# DATA FOR THE TASK
One subsystem of Lactobacillus backii strain VTT E-123217 (Tjmoutinho/Lactobacillus), a genome-scale metabolic model of Loigolactobacillus backii: 7 reactions and 4 genes.
The model file names no subsystems; reactions are grouped by the subsystem or pathway that their identifiers have in BiGG, VMH, KEGG or MetaCyc.

- H2O + NAD + 3-Methylsalicylaldehyde ⇌ NADH + 2 H+ + 3-Methylsalicylate in the cytosol. rxn04723 (EC 1.2.1.-), encoded by 375175__SBML_DOTTSBML_DOT__peg_._297.
- NAD + (2-Naphthyl)methanol ⇌ NADH + H+ + 2-Naphthaldehyde in the cytosol. (2-naphthyl)methanol:NAD+ oxidoreductase (EC 1.1.1.1), encoded by 375175__SBML_DOTTSBML_DOT__peg_._1203 or 375175__SBML_DOTTSBML_DOT__peg_._1471 or 375175__SBML_DOTTSBML_DOT__peg_._928.
- H2O + NAD + 2-Naphthaldehyde ⇌ NADH + 2 H+ + 2-Naphthoic acid in the cytosol. rxn04737 (EC 1.2.1.-), encoded by 375175__SBML_DOTTSBML_DOT__peg_._297.
- H2O + NAD + Salicylaldehyde ⇌ NADH + 2 H+ + SALC in the cytosol. salicylaldehyde:NAD+ oxidoreductase (EC 1.2.1.-, 1.2.1.65), encoded by 375175__SBML_DOTTSBML_DOT__peg_._297.
- NAD + 1-Naphthalenemethanol ⇌ NADH + H+ + 1-Naphthaldehyde in the cytosol. 1-hydroxymethylnaphthalene:NAD+ oxidoreductase (EC 1.1.1.1), encoded by 375175__SBML_DOTTSBML_DOT__peg_._1203 or 375175__SBML_DOTTSBML_DOT__peg_._1471 or 375175__SBML_DOTTSBML_DOT__peg_._928.
- H2O + NAD + 1-Naphthaldehyde ⇌ NADH + 2 H+ + 1-Naphthoic acid in the cytosol. rxn04727 (EC 1.2.1.-), encoded by 375175__SBML_DOTTSBML_DOT__peg_._297.
- H2O + NAD + 4-Hydroxymethylsalicylaldehyde ⇌ NADH + 2 H+ + 4-Hydroxymethylsalicylate in the cytosol. rxn04744 (EC 1.2.1.-), encoded by 375175__SBML_DOTTSBML_DOT__peg_._297.

Genes: 375175__SBML_DOTTSBML_DOT__peg_._297, 375175__SBML_DOTTSBML_DOT__peg_._1203, 375175__SBML_DOTTSBML_DOT__peg_._1471, 375175__SBML_DOTTSBML_DOT__peg_._928

Subsystem: Naphthalene degradation
## Modules complete in this genome
- Valine/isoleucine biosynthesis, pyruvate => valine / 2-oxobutanoate => isoleucine (M00019)
- Serine biosynthesis, glycerate-3P => serine (M00020)
- Cysteine biosynthesis, serine => cysteine (M00021)
- Shikimate pathway, phosphoenolpyruvate + erythrose-4P => chorismate (M00022)
- Tryptophan biosynthesis, chorismate => tryptophan (M00023)
- Phenylalanine biosynthesis, chorismate => phenylpyruvate => phenylalanine (M00024)
- Riboflavin biosynthesis, plants and bacteria, GTP => riboflavin/FMN/FAD (M00125)
- Tetrahydrofolate biosynthesis, GTP => THF (M00126)
- Histidine biosynthesis, PRPP => histidine (M00026)
- Ornithine biosynthesis, glutamate => ornithine (M00028)
- Pyrimidine degradation, uracil => beta-alanine, thymine => 3-aminoisobutanoate (M00046)
- De novo purine biosynthesis, PRPP + glutamine => IMP (M00048)
- Adenine ribonucleotide biosynthesis, IMP => ADP,ATP (M00049)
- Guanine ribonucleotide biosynthesis, IMP => GDP,GTP (M00050)
- Pyrimidine ribonucleotide biosynthesis, UMP => UDP/UTP,CDP/CTP (M00052)
- Cytochrome c oxidase, cbb3-type (M00156)
- Deoxyribonucleotide biosynthesis, ADP/GDP/CDP/UDP => dATP/dGTP/dCTP/dUTP (M00053)
- Methionine salvage pathway (M00034)
- Leucine degradation, leucine => acetoacetate + acetyl-CoA (M00036)
- Tyrosine biosynthesis, chorismate => arogenate => tyrosine (M00040)
- beta-Oxidation, acyl-CoA synthesis (M00086)
- CMP-KDO biosynthesis, ribulose-5P => CMP-KDO (M00063)
- Cytochrome bd ubiquinol oxidase (M00153)
- Tyrosine degradation, tyrosine => homogentisate (M00044)
- Histidine degradation, histidine => N-formiminoglutamate => glutamate (M00045)
- NADH:quinone oxidoreductase, prokaryotes (M00144)
- Succinate dehydrogenase, prokaryotes (M00149)
- Citrate cycle, first carbon oxidation, oxaloacetate => 2-oxoglutarate (M00010)
- Citrate cycle, second carbon oxidation, 2-oxoglutarate => oxaloacetate (M00011)
- Glycolysis, core module involving three-carbon compounds (M00002)
- Gluconeogenesis, oxaloacetate => fructose-6P (M00003)
- Pentose phosphate pathway (Pentose phosphate cycle) (M00004)
- PRPP biosynthesis, ribose-5P => PRPP (M00005)
- Pentose phosphate pathway, oxidative phase, glucose-6P => ribulose-5P (M00006)
- NAD biosynthesis, aspartate => quinolinate => NAD (M00115)
- Ubiquinone biosynthesis, prokaryotes, chorismate (+ polyprenyl-PP) => ubiquinol (M00117)
- Glutathione biosynthesis, glutamate => glutathione (M00118)
- Pantothenate biosynthesis, valine/L-aspartate => pantothenate (M00119)
- Pentose phosphate pathway, non-oxidative phase, fructose-6P => ribose-5P (M00007)
- Entner-Doudoroff pathway, glucose-6P => glyceraldehyde-3P + pyruvate (M00008)
- Citrate cycle (TCA cycle, Krebs cycle) (M00009)
- Proline biosynthesis, glutamate => proline (M00015)
- Lysine biosynthesis, succinyl-DAP pathway, aspartate => lysine (M00016)
- Methionine biosynthesis, aspartate => homoserine => methionine (M00017)
- Threonine biosynthesis, aspartate => homoserine => threonine (M00018)
- Coenzyme A biosynthesis, pantothenate => CoA (M00120)
- Cobalamin biosynthesis, cobyrinate a,c-diamide => cobalamin (M00122)
- Biotin biosynthesis, pimeloyl-ACP/CoA => biotin (M00123)
- Pyridoxal phosphate biosynthesis, erythrose-4P => pyridoxal-P (M00124)
- Assimilatory sulfate reduction, sulfate => H2S (M00176)
- Denitrification, nitrate => nitrogen (M00529)
- Homoprotocatechuate degradation, homoprotocatechuate => 2-oxohept-3-enedioate (M00533)
- Cytochrome bc1 complex respiratory unit (M00151)
- Cytochrome c oxidase, prokaryotes (M00155)
- UDP-Glc biosynthesis, Glc => UDP-Glc (M00549)
- Galactonate degradation, De Ley-Doudoroff pathway, galactonate => glycerate-3P (M00552)
- Betaine biosynthesis, choline => betaine (M00555)
- Glycine cleavage system (M00621)
- Cytochrome o ubiquinol oxidase (M00417)
- Assimilatory nitrate reduction, nitrate => ammonia (M00531)
- Dissimilatory nitrate reduction, nitrate => ammonia (M00530)
- Isoleucine biosynthesis, threonine => 2-oxobutanoate => isoleucine (M00570)
- Pimeloyl-ACP biosynthesis, BioC-BioH pathway, malonyl-ACP => pimeloyl-ACP (M00572)
- F-type ATPase, prokaryotes and chloroplasts (M00157)
- Leucine biosynthesis, 2-oxoisovalerate => 2-oxoisocaproate (M00432)
- Fatty acid biosynthesis, initiation (M00082)
- Fatty acid biosynthesis, elongation (M00083)
- Pyruvate oxidation, pyruvate => acetyl-CoA (M00307)
- beta-Oxidation (M00087)
- Phosphatidylethanolamine (PE) biosynthesis, PA => PS => PE (M00093)
- Arginine biosynthesis, ornithine => arginine (M00844)
- dTDP-L-Rha biosynthesis, Glc-1P => dTDP-L-Rha (M00793)
- Arginine succinyltransferase pathway, arginine => glutamate (M00879)
- Lipoic acid biosynthesis, plants and bacteria, octanoyl-ACP => dihydrolipoyl-E2/H (M00881)
- Molybdenum cofactor biosynthesis, GTP => molybdenum cofactor (M00880)
- Pyrimidine deoxyribonucleotide biosynthesis, UDP => dTTP (M00938)
- Betaine degradation, bacteria, betaine => pyruvate (M00975)
- Proline degradation, proline => glutamate (M00970)
- Guanine ribonucleotide degradation, GMP => Urate (M00959)
- UDP-GlcNAc biosynthesis, prokaryotes, Fru-6P => UDP-GlcNAc (M00909)
- Adenine ribonucleotide degradation, AMP => Urate (M00958)
- Ectoine degradation, ectoine => aspartate (M00919)
- Ubiquinone biosynthesis, O2-independent, prokaryotes, chorismate (+ polyprenyl-PP) => ubiquinol (M00989)
- UDP-MurNAc biosynthesis, Fru-6P => UDP-MurNAc (M00995)
- PreQ1 biosynthesis, GTP => 7-Aminomethyl-7-deazaguanine (M00988)
- Achromobactin biosynthesis, serine + citrate => achromobactin (M01058)
- UDP-GlcA/GalA biosynthesis, UDP-Glc => UDP-GlcA => UDP-GalA (M00999)
- UDP-ManNAcA biosynthesis, UDP-GlcNAc => UDP-ManNAcA (M01014)
- UDP-MurNAc biosynthesis, anhMurNAc => UDP-MurNAc (M00996)
- Methylcitrate cycle (M00982)
- GDP-Man biosynthesis, Fru-6P => GDP-Man (M01000)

# PROBLEM TO SOLVE
Output each line of the records above exactly, beginning at the first, and stop once the line containing "- NAD + (2-Naphthyl)methanol" has been output.

# TASK SOLUTION
One subsystem of Lactobacillus backii strain VTT E-123217 (Tjmoutinho/Lactobacillus), a genome-scale metabolic model of Loigolactobacillus backii: 7 reactions and 4 genes.
The model file names no subsystems; reactions are grouped by the subsystem or pathway that their identifiers have in BiGG, VMH, KEGG or MetaCyc.

- H2O + NAD + 3-Methylsalicylaldehyde ⇌ NADH + 2 H+ + 3-Methylsalicylate in the cytosol. rxn04723 (EC 1.2.1.-), encoded by 375175__SBML_DOTTSBML_DOT__peg_._297.
- NAD + (2-Naphthyl)methanol ⇌ NADH + H+ + 2-Naphthaldehyde in the cytosol. (2-naphthyl)methanol:NAD+ oxidoreductase (EC 1.1.1.1), encoded by 375175__SBML_DOTTSBML_DOT__peg_._1203 or 375175__SBML_DOTTSBML_DOT__peg_._1471 or 375175__SBML_DOTTSBML_DOT__peg_._928.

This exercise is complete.